Source: Marshall's Harmonic Measure Chapter 2 Problem 8
I have been working on this problem the entire day, and I could not figure out a way to crack it.
Question: Let $u(z)$ be the Poisson integral of $f \in L^2(\overline{\mathbb{D}})$. Use Green's theorem to show$$\frac{1}{2\pi} \int |f - f(0)|^2 = \frac{2}{\pi} \int \int_{\mathbb{D}} |\nabla u(z)|^2 \log\frac{1}{|z|} \, dx dy.$$
Hints(copy from the book): Replace $f$ by $u(re^{i \theta})$, use the identity $\Delta |u|^2 = 4 |\nabla u|^2$ and Green's theorem, and send $r \to 1$.

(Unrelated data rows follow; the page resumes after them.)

DNA replication - Alosa sapidissima (American shad)
KEGG pathway asad03030
Organism: Alosa sapidissima (American shad) (Eukaryotes > Animals > Fishes > other Teleostei)
Class: Genetic Information Processing > Replication and repair

Genes
* mcm5 (121706168): (RefSeq) DNA replication licensing factor MCM5 [K02209; EC 5.6.2.3]
* mcm7 (121682087): (RefSeq) DNA replication licensing factor MCM7 [K02210; EC 5.6.2.3]
* mcm4 (121720494): (RefSeq) DNA replication licensing factor MCM4 [K02212; EC 5.6.2.3]
* pola1 (121688539): (RefSeq) DNA polymerase alpha catalytic subunit [K02320; EC 2.7.7.7]
* pola2 (121694151): DNA polymerase alpha subunit B [K02321]
* pole (121714841): (RefSeq) DNA polymerase epsilon catalytic subunit A [K02324; EC 2.7.7.7]
* pole2 (121693050): (RefSeq) DNA polymerase epsilon subunit 2 [K02325; EC 2.7.7.7]
* pole3 (121679947): (RefSeq) DNA polymerase epsilon subunit 3 [K02326; EC 2.7.7.7]
* pold1 (121704595): (RefSeq) DNA polymerase delta catalytic subunit isoform X1 [K02327; EC 2.7.7.7]
* pold2 (121714693): DNA polymerase delta subunit 2 [K02328]
* mcm2 (121707174): (RefSeq) DNA replication licensing factor MCM2 [K02540; EC 5.6.2.3]
* mcm3 (121712023): (RefSeq) DNA replication licensing factor MCM3 [K02541; EC 5.6.2.3]
* mcm3l (121724801): (RefSeq) MCM3 minichromosome maintenance deficient 3 (S. cerevisiae), like isoform X1 [K02541; EC 5.6.2.3]
* mcm6l (121677664): (RefSeq) MCM6 minichromosome maintenance deficient 6, like [K02542; EC 5.6.2.3]
* mcm6 (121697065): (RefSeq) DNA replication licensing factor MCM6 [K02542; EC 5.6.2.3]
* prim1 (121713737): (RefSeq) DNA primase small subunit [K02684; EC 2.7.7.102]
* prim2 (121685687): DNA primase large subunit [K02685]
* ssbp1 (121696948): single-strand DNA-binding protein [K03111]
* rnaseh1 (121711626): (RefSeq) ribonuclease H1 isoform X1 [K03469; EC 3.1.26.4]
* pold3 (121693587): DNA polymerase delta subunit 3 [K03504]
* pold4 (121718179): DNA polymerase delta subunit 4 [K03505]
* pole4 (121677829): (RefSeq) DNA polymerase epsilon subunit 4 isoform X1 [K03506; EC 2.7.7.7]
* fen1 (121688444): flap endonuclease-1 [K04799; EC 3.1.-.-]
* zgc:110269 (121714209): flap endonuclease-1 [K04799; EC 3.1.-.-]
* pcna (121679821): proliferating cell nuclear antigen [K04802]
* rpa1 (121683811): replication factor A1 [K07466]
* rpa3 (121695121): replication factor A3 [K10740]
* dna2 (121684988): (RefSeq) DNA replication ATP-dependent helicase\/nuclease DNA2 isoform X1 [K10742; EC 5.6.2.3, 3.1.-.-]
* rnaseh2a (121718964): (RefSeq) ribonuclease H2 subunit A isoform X1 [K10743; EC 3.1.26.4]
* rnaseh2b (121694777): ribonuclease H2 subunit B [K10744]
* rnaseh2c (121694266): ribonuclease H2 subunit C [K10745]
* lig1 (121693523): (RefSeq) DNA ligase 1 [K10747; EC 6.5.1.1, 6.5.1.6, 6.5.1.7]
* rfc1 (121715426): replication factor C subunit 1 [K10754]
* rfc2 (121685640): replication factor C subunit 2/4 [K10755]
* rfc4 (121724749): replication factor C subunit 2/4 [K10755]
* rfc3 (121697928): replication factor C subunit 3/5 [K10756]
* rfc5 (121715691): replication factor C subunit 3/5 [K10756]
A KEGG organism pathway
Organism: Thermostichus vulcanus (Prokaryotes > Bacteria > Cyanobacteriota > Thermostichus)

Reactions:
gamma-L-Glutamyl-L-cysteine => Glutathione. ATP + gamma-L-Glutamyl-L-cysteine + Glycine <=> ADP + Orthophosphate + Glutathione (R00497, EC 6.3.2.3). Catalysed by glutathione synthase: gshB (NIES2134_110120).
5-Oxoproline => L-Glutamate. ATP + 5-Oxoproline + 2 H2O <=> ADP + Orthophosphate + L-Glutamate (R00251, EC 3.5.2.9). Catalysed by 5-oxoprolinase (ATP-hydrolysing): NIES2134_120930.
NADPH + Glutathione disulfide => NADP+ + Glutathione. 2 Glutathione + NADP+ <=> Glutathione disulfide + NADPH + H+ (R00115, EC 1.8.1.7). Catalysed by glutathione reductase (NADPH): NIES2134_115240.
Cys-Gly => Glycine + L-Cysteine. Cys-Gly + H2O <=> L-Cysteine + Glycine (R00899, EC 3.4.11.1, 3.4.11.2). Catalysed by leucyl aminopeptidase: NIES2134_116650; aminopeptidase N: NIES2134_119220.
RX + Glutathione => R-S-Glutathione. RX + Glutathione <=> Halide + R-S-Glutathione (R03522, EC 2.5.1.18). Catalysed by glutathione S-transferase: NIES2134_104900.
R-S-Cysteinylglycine => S-Substituted L-cysteine + Glycine. R-S-Cysteinylglycine + H2O <=> S-Substituted L-cysteine + Glycine (R04951, EC 3.4.11.1, 3.4.11.2). Catalysed by leucyl aminopeptidase: NIES2134_116650; aminopeptidase N: NIES2134_119220.
NADP+ => NADPH. 6-Phospho-D-gluconate + NADP+ <=> D-Ribulose 5-phosphate + CO2 + NADPH + H+ (R01528, EC 1.1.1.44). Catalysed by 6-phosphogluconate dehydrogenase: NIES2134_108380.
NADP+ => NADPH. beta-D-Glucose 6-phosphate + NADP+ <=> D-Glucono-1,5-lactone 6-phosphate + NADPH + H+ (R02736, EC 1.1.1.363, 1.1.1.49). Catalysed by glucose-6-phosphate 1-dehydrogenase: zwf (NIES2134_108080).

The pathway described above: Glutathione metabolism - Thermostichus vulcanus
KEGG pathway tvn00480
Class: Metabolism > Metabolism of other amino acids
L-ascorbate biosynthesis in Solimonas fluminis

Class: Cofactor biosynthesis. Proteins placed by automatic annotation (unreviewed entries).

Other members. Genes: C3942_02280 (A0A2S5TL92)
Interactions and regulation (reference wiring, genes placed by orthology)
  Key: -> activation, -| inhibition, => induced expression, =| repressed expression, --- binding, -+- dissociation, ..> indirect effect, -/- lost interaction, ... state change.
  egf -> egfra/117749501 [EGFR]
  egfra/117749501 [EGFR] -> plcg1/plcg2/117729444 [PLCG1]; stat5a/117748445 [STAT5B]; crk/crkl/117742730 [CRK]; shc1 group (shc1, shc2, shc3, 117747334 [SHC4]) (phosphorylation)
  egfra/117749501 [EGFR] -> src/117731319 [SRC]; grb2a/grb2b
  plcg1/plcg2/117729444 [PLCG1] is linked to camk2d2 group (camk2d2, camk2b1, camk2a, camk2g2, camk2b2, camk2d1, 117748632 [CAMK2]) via D-myo-Inositol 1,4,5-trisphosphate
  plcg1/plcg2/117729444 [PLCG1] is linked to prkcaa group (prkcaa, prkcg, si:ch73-374l24.1, 117749433 [PRKCB], 117734944 [PRKCB]) via Diacylglycerol
  src/117731319 [SRC] -> ptk2aa/117745047 [PTK2] (phosphorylation)
  crk/crkl/117742730 [CRK] -> abl1/abl2
  shc1 group -> grb2a/grb2b
  grb2a/grb2b -> sos2/117729085 [SOS]
  sos2/117729085 [SOS] -> hrasb/kras/zgc:55558
  hrasb/kras/zgc:55558 -> braf/raf1a/araf
  braf/raf1a/araf -> map2k1/map2k2b/map2k2a (phosphorylation)
  map2k1/map2k2b/map2k2a -> mapk1/mapk3 (phosphorylation)
  mapk1/mapk3 -> myca; elk1 (phosphorylation)
  grb2a/grb2b -> gab1/117747508 [GAB1]
  gab1/117747508 [GAB1] -> pik3cd group (pik3cd, pik3ca, pik3cb, pik3r1, pik3r3b, pik3r2, 117746514 [PIK3CA_B_D], 117747650 [PIK3CA_B_D], 117736025 [PIK3R1_2_3], 117746515 [PIK3R1_2_3], 117729698 [PIK3R1_2_3])
  pik3cd group is linked to akt3b group (akt3b, akt1, akt2, 117742397 [AKT], 117743684 [AKT]) via Phosphatidylinositol-3,4,5-trisphosphate
  akt3b group -> mtor (phosphorylation)
  akt3b group -| badb; gsk3ba; cdkn1bb; cdkn1a/cdkn1d (phosphorylation)
  mtor -> rps6kb1a/rps6kb1b/117729225 [RPS6KB] (phosphorylation)
  mtor -| 117736949 [EIF4EBP1]/117740409 [EIF4EBP1] (phosphorylation)
  egfra/117749501 [EGFR] -> plcg1/plcg2/117729444 [PLCG1]; cbl/cblb/117743080 [CBL]; stat5a/117748445 [STAT5B]; crk/crkl/117742730 [CRK] (phosphorylation)
  egfra/117749501 [EGFR] -> src/117731319 [SRC]; grb2a/grb2b
  egfra/117749501 [EGFR] ..> nck1b/nck2a
  nck1b/nck2a -> pak1 group (pak1, pak2b, pak4, pak5, 117751112 [PAK2], 117742384 [PAK3], 117727125 [PAK6], 117751688 [PAK6])
  pak1 group ..> map2k4a/map2k7/117749226 [MAP2K4]
  map2k4a/map2k7/117749226 [MAP2K4] -> mapk8b group (mapk8b, mapk9, mapk8a, mapk10) (phosphorylation)
  mapk8b group -> june/jun; elk1 (phosphorylation)
  tgfa -> egfra/117749501 [EGFR]
  btc -> egfra/117749501 [EGFR]; 117750877 [ERBB4]/117740443 [ERBB4]
  117750877 [ERBB4]/117740443 [ERBB4] -> shc1 group (phosphorylation)
  117750877 [ERBB4]/117740443 [ERBB4] -> grb2a/grb2b; pik3cd group
  117750877 [ERBB4]/117740443 [ERBB4] -> stat5a/117748445 [STAT5B] (phosphorylation)
  hbegfa -> egfra/117749501 [EGFR]; 117750877 [ERBB4]/117740443 [ERBB4]
  117736192 [EREG] -> egfra/117749501 [EGFR]; 117750877 [ERBB4]/117740443 [ERBB4]
  erbb2 -> shc1 group (phosphorylation)
  erbb2 -> grb2a/grb2b
  nrg2a/nrg2b -> erbb3a/erbb3b; 117750877 [ERBB4]/117740443 [ERBB4]
  erbb3a/erbb3b -> pik3cd group
  the complex of erbb3a/erbb3b + erbb2 -> shc1 group (phosphorylation)
  the complex of erbb3a/erbb3b + erbb2 -> grb2a/grb2b
  nrg3b/117744274 [NRG3] -> 117750877 [ERBB4]/117740443 [ERBB4]
  117732009 [NRG4] -> 117750877 [ERBB4]/117740443 [ERBB4]
  the complex of 117750877 [ERBB4]/117740443 [ERBB4] + erbb2 -> shc1 group (phosphorylation)
  the complex of 117750877 [ERBB4]/117740443 [ERBB4] + erbb2 -> grb2a/grb2b; pik3cd group
# Acrodysostosis 2, with or without Hormone Resistance

Organism: Mus musculus
Source: Rat Genome Database disease ontology annotations
Evidence codes: ISO sequence orthology

Genes annotated directly (1):
- Pde4d (phosphodiesterase 4D, cAMP specific): ISO from OMIM; ISO from ClinVar PMID:15025561

Identifier: DOID:9002649
Synonyms: ACRDYS2; PDE4D-related condition
Parent terms: is a acrodysostosis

What I have tried: I tried to start with an easy case where $f(0) = 0$. Then, by Green's identity ($\int_U \Delta u \, dx = \int_{\partial U}\frac{\partial u}{\partial n} \, dS$), I could see that $$\frac{d}{dr} \frac{1}{2\pi} \int_{0}^{2\pi} |u(re^{i \theta})|^2 \, d\theta =\frac{2}{\pi r} \int \int_{r \mathbb{D}} |\nabla u|^2 \, dx dy,$$and we could take the limit $r \to 1$. However, I am stuck after this step, nor was I entirely sure the above observation is helpful.